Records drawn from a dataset
>>>
Organism: Rheinheimera riviphila. Proteins placed by automatic annotation (unreviewed entries).

Sub-pathway: AMP from IMP
Step 1 of 2: adenylosuccinate synthase (EC 6.3.4.4). Genes: purA (EOE67_17915, A0A437QFB7)
  IMP + L-aspartate + GTP = N(6)-(1,2-dicarboxyethyl)-AMP + GDP + phosphate + 2 H(+) [RHEA:15753]
Step 2 of 2: adenylosuccinate lyase (EC 4.3.2.2). Genes: EOE67_02725 (A0A437R2X1)
  N(6)-(1,2-dicarboxyethyl)-AMP = fumarate + AMP [RHEA:16853]
  (2S)-2-[5-amino-1-(5-phospho-beta-D-ribosyl)imidazole-4-carboxamido]succinate = 5-amino-1-(5-phospho-beta-D-ribosyl)imidazole-4-carboxamide + fumarate [RHEA:23920]

Pathway: AMP biosynthesis via de novo pathway (purine metabolism) in Rheinheimera riviphila.
AMP biosynthesis via de novo pathway in Bombus impatiens

Class: Purine metabolism. Proteins placed by automatic annotation (unreviewed entries).

Sub-pathway: AMP from IMP
Step 1 of 2: adenylosuccinate synthase (EC 6.3.4.4). Genes: LOC100750212 (A0A6P3V3G3)
  IMP + L-aspartate + GTP = N(6)-(1,2-dicarboxyethyl)-AMP + GDP + phosphate + 2 H(+) [RHEA:15753]
Step 2 of 2: adenylosuccinate lyase (EC 4.3.2.2). Genes: LOC100744099 (A0A6P3DZD6)
  (2S)-2-[5-amino-1-(5-phospho-beta-D-ribosyl)imidazole-4-carboxamido]succinate = 5-amino-1-(5-phospho-beta-D-ribosyl)imidazole-4-carboxamide + fumarate [RHEA:23920]
  N(6)-(1,2-dicarboxyethyl)-AMP = fumarate + AMP [RHEA:16853]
<<<
#### WHAT TO DO
Look over the entries above and say how many lines contain "placed"; give only the number.

#### EXPECTED OUTPUT
2